11/10/2012
Commodities Agrícolas
Demanda europeia O cacau devolveu os ganhos da sessão anterior e fechou em baixa ontem na bolsa de Nova York, diante da expectativa de uma nova redução nas estimativas de processamento da amêndoa no terceiro trimestre do ano na Europa, região que lidera o consumo global de chocolate. Os contratos para março de 2013 encerraram em baixa de US$ 42, a US$ 2.388 por tonelada. Hector Galvan, analista da R.J. O'Brien, disse à agência Dow Jones Newswires que o mercado aguarda redução de 15% a 20% na demanda por chocolate na Europa, por conta das incertezas econômicas na região. Os números dos processadores serão divulgados em 16 de outubro. Em Ilhéus e Itabuna (BA), a arroba da amêndoa saiu, em média, por R$ 68,16, segundo a Central Nacional de Produtores de Cacau.
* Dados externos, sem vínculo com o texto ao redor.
Pathway: Biosynthesis of secondary metabolites - Aureliella helgolandensis (part 2 of 2)
KEGG pathway ahel01110
Organism: Aureliella helgolandensis (Prokaryotes > Bacteria > Planctomycetota > Aureliella)

Further reactions:
- trans,trans-Farnesyl diphosphate <=> all-trans-Octaprenyl diphosphate. trans,trans-Farnesyl diphosphate + 5 Isopentenyl diphosphate <=> all-trans-Octaprenyl diphosphate + 5 Diphosphate (R09248, EC 2.5.1.90). Catalysed by octaprenyl-diphosphate synthase: ispB (Q31a_49960).
- Acyl-carrier protein + Malonyl-CoA <=> Malonyl-[acyl-carrier protein]. Malonyl-CoA + Acyl-carrier protein <=> CoA + Malonyl-[acyl-carrier protein] (R01626, EC 2.3.1.39). Catalysed by [acyl-carrier-protein] S-malonyltransferase: fabD (Q31a_59120).
- Acetyl-CoA <=> Malonyl-CoA. ATP + Acetyl-CoA + HCO3- <=> ADP + Orthophosphate + Malonyl-CoA (R00742, EC 6.4.1.2). Catalysed by acetyl-CoA carboxylase, biotin carboxylase subunit: accC (Q31a_12530); acetyl-CoA carboxylase carboxyl transferase subunit alpha: accA (Q31a_56770); acetyl-CoA carboxylase carboxyl transferase subunit beta: accD (Q31a_22300); acetyl-CoA carboxylase biotin carboxyl carrier protein: accB (Q31a_12540).
- Acetaldehyde <=> Acetate. Acetaldehyde + NAD+ + H2O <=> Acetate + NADH + H+ (R00710, EC 1.2.1.3). Catalysed by aldehyde dehydrogenase (NAD+): puuC (Q31a_11380), feaB_2 (Q31a_31700).
- Acetate <=> Acetyl-CoA. ATP + Acetate + CoA <=> AMP + Diphosphate + Acetyl-CoA (R00235, EC 6.2.1.1). Catalysed by acetyl-CoA synthetase: acsA (Q31a_04580).
- Malonyl-CoA <=> Dodecanoyl-[acyl-carrier protein]. Malonyl-CoA + Acetyl-CoA <=> Dodecanoyl-[acyl-carrier protein] (R11671). Catalysed by 3-oxoacyl-[acyl-carrier protein] reductase: fabG_2 (Q31a_14670), fabG_4 (Q31a_40970), fabG_5 (Q31a_45110), fabG_9 (Q31a_59130); enoyl-[acyl-carrier protein] reductase I: fabI_1 (Q31a_24630), fabI_2 (Q31a_32810); [acyl-carrier-protein] S-malonyltransferase: fabD.
- L-Aspartate <=> Oxaloacetate. L-Aspartate + 2-Oxoglutarate <=> Oxaloacetate + L-Glutamate (R00355, EC 2.6.1.1). Catalysed by aspartate aminotransferase: aspC_1.
- Pyruvate <=> Phosphoenolpyruvate. ATP + Pyruvate <=> ADP + Phosphoenolpyruvate (R00200, EC 2.7.1.40). Catalysed by pyruvate kinase: pyk (Q31a_61710).
- Pyruvate <=> Acetyl-CoA. Pyruvate + CoA + NAD+ <=> Acetyl-CoA + CO2 + NADH + H+ (R00209, EC 1.2.1.104). Catalysed by pyruvate dehydrogenase E1 component: aceE (Q31a_58150); dihydrolipoyl dehydrogenase: Q31a_09340, lpdA; pyruvate dehydrogenase E2 component (dihydrolipoyllysine-residue acetyltransferase): pdhC (Q31a_58140).
- Pyruvate <=> Acetyl-CoA. 2 Reduced ferredoxin + Acetyl-CoA + CO2 + 2 H+ <=> 2 Oxidized ferredoxin + Pyruvate + CoA (R01196, EC 1.2.7.11). Catalysed by 2-oxoglutarate/2-oxoacid ferredoxin oxidoreductase subunit alpha: korA (Q31a_45670); 2-oxoglutarate/2-oxoacid ferredoxin oxidoreductase subunit beta: korB (Q31a_45660).
- 4-Coumarate <=> 4-Hydroxystyrene. 4-Coumarate <=> 4-Hydroxystyrene + CO2 (R02952, EC 4.1.1.102). Catalysed by flavin prenyltransferase: Q31a_08850.
- Sinapyl alcohol <=> Syringyl lignin (R03919, EC 1.11.1.21). Catalysed by catalase-peroxidase: katG (Q31a_54210).
- L-Tyrosine <=> 3-(4-Hydroxyphenyl)pyruvate. L-Tyrosine + 2-Oxoglutarate <=> 3-(4-Hydroxyphenyl)pyruvate + L-Glutamate (R00734, EC 2.6.1.1, 2.6.1.9). Catalysed by aspartate aminotransferase: aspC_1; histidinol-phosphate aminotransferase: hisC.
- Coniferyl alcohol <=> Guaiacyl lignin (R02596, EC 1.11.1.21). Catalysed by catalase-peroxidase: katG.
- 4-Coumaryl alcohol <=> p-Hydroxyphenyl lignin (R04007, EC 1.11.1.21). Catalysed by catalase-peroxidase: katG.
- Dimethylallyl diphosphate <=> tRNA containing 6-isopentenyladenosine. Dimethylallyl diphosphate + tRNA adenine <=> Diphosphate + tRNA containing 6-isopentenyladenosine (R01122, EC 2.5.1.75). Catalysed by tRNA dimethylallyltransferase: miaA (Q31a_31390).
- Dimethylallyl diphosphate <=> 1-Hydroxy-2-methyl-2-butenyl 4-diphosphate. Dimethylallyl diphosphate + 2 Oxidized ferredoxin + H2O <=> 1-Hydroxy-2-methyl-2-butenyl 4-diphosphate + 2 Reduced ferredoxin + 2 H+ (R08210, EC 1.17.7.4). Catalysed by 4-hydroxy-3-methylbut-2-en-1-yl diphosphate reductase: ispH.
- Chorismate <=> 3-[(1-Carboxyvinyl)oxy]benzoate. Chorismate <=> 3-[(1-Carboxyvinyl)oxy]benzoate + H2O (R10666, EC 4.2.1.151). Catalysed by chorismate dehydratase: mqnA (Q31a_63490).
- 3-[(1-Carboxyvinyl)oxy]benzoate <=> 6-Amino-6-deoxyfutalosine. S-Adenosyl-L-methionine + 3-[(1-Carboxyvinyl)oxy]benzoate + H2O <=> 6-Amino-6-deoxyfutalosine + L-Methionine + HCO3- (R10667, EC 2.5.1.120). Catalysed by aminodeoxyfutalosine synthase: mqnE_1 (Q31a_04840).
- Dehypoxanthine futalosine <=> Cyclic dehypoxanthine futalosine. Dehypoxanthine futalosine + S-Adenosyl-L-methionine <=> Cyclic dehypoxanthine futalosine + 5'-Deoxyadenosine + L-Methionine (R08588, EC 1.21.98.1). Catalysed by cyclic dehypoxanthinyl futalosine synthase: mqnE_2 (Q31a_63500).
- Cyclic dehypoxanthine futalosine <=> 1,4-Dihydroxy-6-naphthoate. Cyclic dehypoxanthine futalosine <=> 1,4-Dihydroxy-6-naphthoate + Glycerone (R08589, EC 4.1.99.29). Catalysed by 5,8-dihydroxy-2-naphthoate synthase: mqnD (Q31a_62200).
- Menaquinone <=> Menaquinol. Menaquinone + H+ + NADH <=> Menaquinol + NAD+ (R02964, EC 1.6.5.2). Catalysed by NAD(P)H dehydrogenase (quinone): qorB (Q31a_15350).
- 6-Amino-6-deoxyfutalosine <=> Futalosine. 6-Amino-6-deoxyfutalosine + H2O <=> Futalosine + Ammonia (R10695, EC 3.5.4.40). Catalysed by aminodeoxyfutalosine deaminase: Q31a_46340.
- Futalosine <=> Dehypoxanthine futalosine. Futalosine + H2O <=> Dehypoxanthine futalosine + Hypoxanthine (R08587, EC 3.2.2.26). Catalysed by futalosine hydrolase: pfs (Q31a_62190).
- Phylloquinol <=> Phylloquinone. Phylloquinone + NADH + H+ <=> Phylloquinol + NAD+ (R03816, EC 1.6.5.2). Catalysed by NAD(P)H dehydrogenase (quinone): qorB.
- 2-Oxoglutarate <=> Succinyl-CoA. 2 Reduced ferredoxin + Succinyl-CoA + CO2 + 2 H+ <=> 2 Oxidized ferredoxin + 2-Oxoglutarate + CoA (R01197, EC 1.2.7.11, 1.2.7.3). Catalysed by 2-oxoglutarate/2-oxoacid ferredoxin oxidoreductase subunit alpha: korA; 2-oxoglutarate/2-oxoacid ferredoxin oxidoreductase subunit beta: korB.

Ajuste de posições O suco de laranja recuou ontem pelo quarto pregão seguido. Os contratos com vencimento em janeiro de 2013 fecharam com uma desvalorização de 80 pontos, a US$ 1,1125 por libra-peso. "Alguns especuladores ajustaram posições antes do primeiro relatório do USDA (Departamento de Agricultura dos Estados Unidos) sobre a nova safra de laranja americana", disse à Dow Jones Newswires o analista Jack Scoville, da Price Futures. A percepção é que novas quedas nas cotações da bebida possam surgir, caso o órgão americano aponte hoje uma produção volumosa, em meio ao enfraquecimento da demanda. No mercado spot de São Paulo, a caixa de 40,8 quilos da laranja destinada às indústrias permaneceu em R$ 7,02, de acordo com levantamento do Cepea/Esalq.
Safra americana A expectativa de que o relatório de oferta e demanda de grãos que será divulgado na manhã de hoje pelo Departamento de Agricultura dos Estados Unidos (USDA) revise para cima a produção de soja do país nesta safra 2012/13 colaborou para uma nova queda da oleaginosa ontem em Chicago. Os papéis para janeiro fecharam em baixa de 25,50 centavos, a US$ 15,2375 por bushel. "Não tivemos notícias altistas, houve a falta de uma sinalização mais firme de demanda. O mercado esteve vazio, já que a maioria prefere esperar a sinalização do USDA", avaliou Bruno Perottoni, analista da corretora Terra Investimentos. No mercado doméstico, a saca de 60 quilos ficou a R$ 61,83 no oeste da Bahia, segundo a Associação de Agricultores e Irrigantes da Bahia (Aiba).
Oferta menor O trigo voltou a subir nas bolsas americanas ontem, em meio à expectativa de que o Departamento de Agricultura dos EUA (USDA) revise para baixo, em relatório de oferta e demanda a ser divulgado hoje, sua previsão para a oferta global do cereal. Em Chicago, março fechou em alta de 5,25 centavos, a US$ 8,81 por bushel. Em Kansas, os papéis de mesmo vencimento subiram 8,25 centavos, para US$ 9,11 por bushel. Analistas preveem, ainda, que o USDA eleve a estimativa para o uso do trigo em rações. "Isso levou os agentes a realizar operações de spread, com a aposta na alta do trigo e na baixa do milho", disse John Kleist, da Ebottrading.com, à Dow Jones Newswires. No Paraná, a saca seguiu a R$ 33,24, segundo o Departamento de Economia Rural (Deral).